IC: I would rather that they had waited to the “suffer the little children” part of the
gospels before they ventured any theology of kindergarten, if they had to have
one. And really, that whole episode could be gone, with nothing of substance
lost in the bargain.
Cautionary Notes
Tom: It’s also a minor point, but to have the Lord interacting with children in the absence of
their parents is very non-canon. Jesus always showed the greatest respect for
God’s family order. So he says to the woman at the well, “Go,
call your husband.” And when he blessed little children, it was because their
parents brought them to him, not because he had secretive meetings with
them in the woods. I’m not suggesting the writers were even aware of the way
those scenes might play with protective parents today, but they are entirely
unnecessary and out of character. Furthermore, he trashes the disciples to those
same kids just before leaving, which is also out of character. I do not
think you can find a scriptural example of the Lord using his disciples as an
object lesson to third parties behind their backs, and
definitely not before they had even failed to perform.
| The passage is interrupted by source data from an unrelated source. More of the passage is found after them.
Gene list: EVPL
Species: Homo sapiens
Database: Harmonizome dataset CM4AI KOLF21J CRISPRi Gene Perturbation Atlas
Description: envoplakin.  (NCBI Entrez Gene Database, 2125)
Set type: gene perturbation
Association: gene-gene perturbation associations by differential expression of gene A following perturbation of gene B
Measurement: gene expression by RNA-seq

Increased expression (344):
CRYAB LRRC55 SLC16A6 MEI1 NT5DC3 TNFAIP3 ASMT GCKR CA4 ARSI C1orf146 TDRD7 C2orf80 TMEM79 GLRA3 CDKN2B ECEL1 ENPP4 ABCC6 SELPLG BTN3A3 RENBP EQTN ADGRE5 SIK1
SERPINA11 PPARG PLIN4 C1orf116 HES4 ACVR1C ZNF324B TTLL9 ACVRL1 ZNF804B ARID5A LHX1 CAMK1G PRSS22 DHRS2 RHOV ADAMTS18 IRX5 PSTPIP2 NLRP2 KIF12 SGMS2 AHSG CHRNA10 SLC22A9
PRSS35 SOWAHB SHD NPIPA2 GNRH2 C1GALT1C1L MISP PSTK ADH4 CSNK2A3 ASNS MPP4 MYL7 TNFSF4 TCN1 ELF4 MAP3K4-AS1 CAPN6 RHCE ANO9 TMPRSS9 PROX2 ACSL6 TMEM190 ZNF445
NGEF ATP6V1G2 ZBTB22 FAM107A CNGA4 TMEM114 FKBPL RAG1 ZNG1C CIMAP3 LOC124902436 SHLD3 H4C6 CFAP73 CHCT1 CPLANE2 ATOSB GPRASP3 NSG2 LOC112694756 FYB1 OTOA NPIPB7 PNPLA5 PACSIN1
PCDHB14 ACTL8 DNAI2 ISM2 NKX3-1 HHEX ERAS PLCXD3 PNMA6F KRTDAP ANGPT1 TCP11L2 AKAP6 LHCGR TRIM69 SERTAD4 SAMD14 TCF24 PRRT1 ZAN BMI1 AWAT2 DGUOK ADGRG1 FAM162B
KCNAB1 CCDC92 OR2A12 NPIPB9 AGA CCDC110 KCNK10 SCGB1A1 ECE2 FERMT3 CABP1 KRT7 ACSBG2 SCNN1D ANKRD61 ACOX2 ABCG2 CRYBA4 DYDC1 INCA1 DAPL1 CSPG4 VMAC ZNF471 CNBD2
FLRT3 LYPD5 CHRFAM7A CPZ PLCD4 SLC6A20 CD200R1 DDX60 CSTA ABCB4 LIME1 NPFFR1 SCN11A FRAT1 DHH HSD17B1 KCTD21 PCDHGA7 PCDHGA8 APBB1IP HCK SLC6A17 GRIN3A HLA-DOB KCNS1
AQP3 NAALADL1 HLA-DQA1 IGF1 PROK2 P2RX3 SCARF1 NOX3 EMX1 CCDC184 ANGPTL7 CXorf58 TBKBP1 KCNH3 KCNH4 PDGFB KLHDC1 RIN1 ITPKA TESK1 ADRA1A PLA2G7 NELL1 IFITM10 CFH
MST1R PYGM GJC2 ANXA9 COL12A1 PADI3 NICN1 F13A1 TSPAN16 EVI2A KLHL11 PRAM1 ENDOD1 KANK3 CSAD PRSS51 ADIRF IL12A ZNF653 CERCAM MYLK4 USP49 XRCC3 DCAKD GIN1
HSD17B11 TNFSF12 LRRC8B CTR9 TMEM131L GOLPH3 DCAF8 SACK1E FTCD PLD2 BDH2 EIF2B1 SMC3 B4GAT1 SERP1 ZBTB7B PPP1R26 PPFIA2 PLK3 NODAL SPICP3 SDHAF1 THEM4 DYNLT5 NRTN
STX2 NDUFS8 TXNDC5 GLRX EVC CCDC112 LITAF DGKK NUP62 RPL6 SDF4 CNOT10 ZNF704 AGL RYR2 MRPL55 RPL24 KIAA0930 WDR35 UTP18 SANBR MIGA2 GRHL2 LONP2 NTPCR
ACTN2 MAP2K6 PRNP LIPI ADI1 FAM131A PKHD1 MAT1A ENKD1 ANTXR2 GPRC5C FANK1 MTHFSD SLC51A CLDN19 CXCL5 NEDD8 PFDN5 LAMB1 COPB1 EPHX3 TTC21B RAVER2 SMARCAD1 CMBL
OCRL PAGR1 SPTLC1 CSNK2B ZNF586 SVBP HSPA1A TAGLN2 SOS2 FGFR4 C5orf34 TMEM167A FDXR KIAA1586 ESF1 RNF11 RAB5A VPS8 CMIP PIGG CDC50A EDC3 CASP2 CCNB1IP1 CUL1
HES6 TRIB1 TARS3 GLI4 MRPS2 ZNF25 TNFRSF13C MCF2 TTYH2 NEK6 HAUS7 FAM219A ACTMAP PAIP2B BLOC1S2 GBE1 ZNF106 CDH18 BCL7C

Decreased expression (214):
CCKBR, MRPL49, EDC4, TRIM4, VASN, D2HGDH, MAPDA, PITRM1, NEK11, SPTBN2, GGT7, HAAO, ADRA2C, SCAND3, IL20RA, WFIKKN1, KCP, RHD, FABP7, GNG4, OSTM1, LPAR1, IRF1, SLC22A3, IRAG1,
PAXIP1, TEAD3, SIPA1L2, SHB, CRYZ, FAM177A1, FOXN2, NIT1, SMG1, MMADHC, DAPK2, MATK, GPR27, SLC35E4, DNAI4, CDKL2, FSIP2, CREB3L2, ARRB2, SPATA7, ZNF789, ETV3, DHX32, TRIAP1, MTO1,
UAP1L1, HYKK, DEMA1, HELZ2, TRAF1, TSC22D3, ZNF554, PCDHGC3, MPZ, KISS1R, RXRB, ZNF610, PNCK, FAM3B, ACOT6, PRRG3, PRKCD, PPIL6, DUSP18, TTC23L, RCAN1, LRRC51, LRMDA, ATG2A, PIGA,
EML3, IQCE, TMTC4, C1orf115, CXXC4, TRIM35, ALG1L2, WDR81, H4C1, RFESD, H3C4, RAI1, NR2E3, FLRT1, SCARF2, LRRC4, SEC14L4, PDGFRB, ZFAND2A, GNG3, CALCRL, LRRC45, N4BP2L1, TMEM200B, PORCN,
SHANK3, PPT1, BHMT, CD82, TMEM54, ZCCHC24, CIZ1, PMAIP1, USP47, TBCA, MAP2K3, RPS6KA5, TPRG1L, MECOM, ZNF732, IDS, ATN1, EFHC1, PCSK7, PFKM, FANCD2, MICB, RNF40, TPRN, CHPF2,
ATP10D, BIRC5, ACTR1A, AXL, FBH1, GTF2H2C, CDC20, MCM9, PHF7, VWCE, SACM1L, FERMT1, RBM19, P3H4, BRINP1, MTHFR, CGN, STX6, PAPSS1, ARTN, IRGQ, TSPAN7, ADM, OSGEPL1, CCDC122,
RPS15A, TGFBR2, B4GALNT4, BCAP29, MCOLN2, FAM217A, ZNF180, DAP, ARAP1, CDC42SE1, SYNPR, KAT6A, FNTA, CKAP5, TRIT1, EVC2, FAM3A, STAT6, FSD1L, RBM28, USP24, ARHGAP10, SCP2, ORMDL3, TBC1D32,
ARMC2, ING5, SYT17, TM9SF1, METAP1D, SNU13, KLRG2, ATP6V1C1, PRKCB, PHF20, PPM1H, NBR1, GATC, SH2D4A, WNK2, EGFL8, EID2B, LRRC4B, CYP19A1, COLGALT2, SBNO2, ST6GALNAC4, ITGA2B, KLK10, RAB24,
H3C10, FLVCR2, SLC12A7, EFEMP1, TSPAN4, TULP3, TMX2, CASD1, DDX39A, DSEL, KAT7, FBXL20, POLR2I, TMEM14C
Organism: Homo sapiens
Source: Harmonizome dataset LINCS L1000 CMAP Chemical Perturbation Consensus Signatures
Set type: small molecule perturbation
Association: gene-small molecule associations by differential expression of gene following small molecule perturbation
Measurement: gene expression by L1000 assay

Increased expression (238):
FGF14, PEPD, GRTP1, AHDC1, NRN1, RAB31, PPP4C, ADAM9, TRPM8, BMERB1, SNTG2, PHKG1, G0S2, IRX4, FZD7, JMJD4, KRT33A, MRPL2, PPP2R5B, PRMT8, PCDHGA3, SH3TC1, PPP1CB, TFAP2B, DEXI,
KCNE1, ABHD17A, ZIC1, VPS37B, MTTP, SSBP2, MPG, ABCG5, TLX3, XPNPEP3, PCDHGA1, CD52, PAX3, ARF3, PCDHGA10, TCP10L3, NIP7, GZMM, PPFIA4, SIPA1, ACTG2, GNA11, OPRL1, FOXB1, EIF4A1,
ONECUT2, METTL22, TLE2, AFF3, CACNA2D1, SIRT4, TXN2, BANF1, DDX47, PCDHGC3, ALX3, GPD1, PPP1R37, TAGLN, CADM4, EMC6, RIT2, CUX2, SCARB2, KCNIP1, MEA1, CENPBD2P, ZNF669, SPTB, ARHGAP12,
ANKRD2, TPST2, CRX, SPI1, SPHK1, PLEKHO1, SOSTDC1, ACTR3B, SLC4A7, EN1, MAP1B, SLC25A11, PRKN, CACNG1, CR2, RSPH14, AMD1, CA5A, PAX7, RPL3L, IL17RC, KAZN, PXDC1, LIN7C, AGFG2,
ACHE, SPEG, SIKE1, SLC27A5, AVPR1A, SMYD3, EYA4, PMM2, PAK1IP1, TENM1, USP27X, SNN, GAS2L1, CDK5, OR10C1, POU3F2, NSL1, SIM2, C1orf54, BET1L, CIAO2B, FOXI1, CACNG2, RRP7A, RBM8A,
MACROD1, FERMT2, RASGRP2, VAX2, DTNA, CA10, CCDC85B, PRDM16, MCAT, MAPRE3, NKX3-2, PDE9A, PYCR3, CD7, HYAL2, NEUROG1, SNCB, ADRB1, PCGF1, KLHDC3, NDRG2, SDC2, HIP1R, ASB13, CFAP410,
TIPRL, KRT31, ATP6V0A4, SMARCD3, PRELID3B, WASL, DGKQ, SCN2A, DPEP2, CRYGA, NXN, MRPL20, PPARA, ASB9, SNRPN, SDHAF1, COL13A1, NRTN, CAV2, NEUROD1, IL17B, SLC1A7, SSX2IP, EFHD2, ASIP,
HOXD12, TMEM223, CCNC, SRGN, GLP2R, ART3, NRAP, EPCIP, CTAGE11P, LGALS3, APOE, CD28, TEAD1, RPL23AP7, LILRP2, SH2D1A, ERH, MTMR12, MXRA7, MIS18A, RPE65, GLIPR1, ATP4A, ANGPT1, CDH18,
PTPRCAP, CD300A, ATP2A1, FBXL8, NPTX1, POLR2H, NINL, IL11RA, RUSF1, OTUD7B, OPCML, GGT1, GRIK1, RARA, SPINK2, PIAS2, SLC35A3, BCAP29, MAB21L1, ZP2, BCKDK, LGALS1, PTPRK, PKIG, KCNC4,
SPARCL1, TBC1D15, RENBP, TMEM106B, SMURF2, ENSA, MGP, TIMM8A, RGS19, MTSS2, PPM1E, SEC14L2, H1-3

Decreased expression (243):
ARHGAP1, MAN2B2, EGFL6, VAV3, COL14A1, GAB2, ECPAS, FBXO46, KHDRBS1, DTX4, KAT7, POLA1, FOXJ2, PZP, PGR, WNK1, VWA8, NCOA6, BHLHE41, PABPC4, IQGAP1, RBM5, VCP, RPAP1, MDC1,
CARD8, P2RY14, TMEM164, PARP6, TRIP12, RPL7, IRF4, MTMR4, MMP28, CNOT1, PMAIP1, ATXN1, CH25H, ZFYVE26, ZBTB39, RPL4, CDC16, SEC61A2, R3HDM1, CNOT4, ZNF227, WASHC5, TBC1D2B, PITRM1, SMARCC1,
TRANK1, NOL9, NOX1, DNAJC13, SETD1B, ARAP2, ADNP, PRDX6, CD70, GIGYF2, CREBBP, SQOR, FOXJ3, IARS1, ZNF304, PABPC3, KIF5A, CCDC7, FHOD3, ZFP64, SPAG4, CFAP70, CKAP5, LAMP5, MYO1D,
ZEB2, BDH1, ARFGEF1, ZHX2, CILP, LAMA3, LAMP1, KIF13B, XPO7, LARP1, HSPA1L, SPON1, MYOF, AHNAK2, SETDB1, CASK, RUNX1T1, CCN3, SERPINA1, HERC2, SYNE3, RPS8, LAX1, PTGER4, SRPRA,
PGM1, GPR107, PAX8, FYCO1, FOCAD, ARID3A, SEPTIN11, NKTR, SMC1A, HNRNPU, AIFM1, CDK2, SIAH2, SLC18A2, CLASRP, ASF1B, EMC2, IFIH1, RBM19, FOXO1, ZC3HAV1, HUWE1, CD200, MAP2K5, SF3A1,
XRCC1, PDGFRB, ZBTB40, PIM2, ATF7IP2, PER3, QRICH1, HIVEP1, SLCO1A2, SLAMF8, BRD7, PLEK, THTPA, STOM, TAP1, ZNF337, PABPC1, WNT4, ZBTB14, PPT2, AHNAK, SEC14L5, NUP188, MLEC, DLGAP2,
FMOD, UBAP2, PSMD1, MBD1, DAG1, SON, APOL2, ASXL2, SAMD9, PPP2R2B, YLPM1, ADAMTSL3, MAN1A1, ADRA2A, PHKB, KIFAP3, PRRC2C, PDZD8, GPATCH8, SECISBP2, DROSHA, C14orf93, NRDC, PIEZO2, HLA-DOB,
CPA3, TRAPPC6A, BAMBI, BNC2, ADIRF, RBM6, PROSER1, EIF4EBP2, BCL9, TDRD3, ATG13, SFRP4, MTFR1, PRDM10, KDM2A, CLDN1, MMP26, HNRNPUL1, PAIP2B, STARD5, ZNF592, SLC7A1, DYNC1H1, IGF1, PARP16,
BAHD1, ITIH5, CFLAR, RAB3GAP1, OLFML2B, CLTC, PARP1, TSHZ2, TRIM21, HOXB5, COIL, RBBP7, KCNMB3, MTO1, TRIM26, GPI, ANP32B, AACS, SELP, ZNF184, ZMYM3, GLE1, CHD7, KMT2A, ELMO1,
RPL11, ARNT, RALBP1, TARS1, TLE4, NFX1, CIZ1, EIF4B, NPHP4, ERCC5, GLI3, KCNAB2, CLCN6, APOL6, SPAG1, HERC1, TGS1, RPL18

Gene set: BRD-K92144896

IC: Maybe that’s a good cautionary note: insofar as the series is allied to the scripture, it
seems to have merit; and when it wanders I think the spirit of the thing
goes wrong. I’m not saying they should never dramatize or imagine scenes or
dialogue; I’d just advise them to avoid doing so too wildly.
A Note of Hesitancy
But back to what you were saying earlier, because I think
it’s important. Can I ask you to expand a bit? You say that this sort of
imaginative series is no problem for Christians well grounded in scripture.
Okay. But I hear a note of hesitancy, do I not?
Tom: Well, yes. I have a ways to go with the series, so you’ll have to tell me if you’ve
observed the same thing: in The Chosen, most of the strongest scenes dramatically are the ones farthest removed from
scripture: exorcist Nicodemus vs. Mary Magdalene’s demon possessors, Peter spying
on other Jewish fishermen in the dark, the wrestling match con-game, or Matthew
almost getting his head chopped off for insisting on an audience with the
Romans. There seems to be a sort of internal conflict between the standard
conventions of the medium of visual storytelling and the need for sacred truth to
be treated accurately and respectfully.
So then, if weaker Christians and unbelievers become most
occupied with those scenes, as might be quite natural given their impact, there’s
a risk the greater lessons of the material will be overshadowed by mere drama.
On the other hand, if even an imperfect presentation serves to whet their taste
for the word of God, who could complain? Sometimes the perfect is the enemy of
the good. So I’m of two minds, and I think I will need to see
the whole thing to really judge it fairly.
On the Fence
IC: I already have, and I have the same reservation. For new and immature Christians, I don’t think it’s
a place they should be drawing their theology, or even necessarily their
initial impressions of the biblical narrative. And if it becomes any kind of
substitute for actually reading the scripture, well, that’s totally bad, of
course. A more mature Christian, one with a well-formed sense of the gospels,
would be able to compare it with scripture, and see added value where it
exists, gleaning the best from the story’s imaginative elements while having
much more ability to recognize any unwarranted departures and liberties with
the text. Still, I’m undecided about how far that goes, and I’m still
particularly uncomfortable with any human attempt to recreate Christ
dramatically. That seems to me to be an undertaking just bound not to work.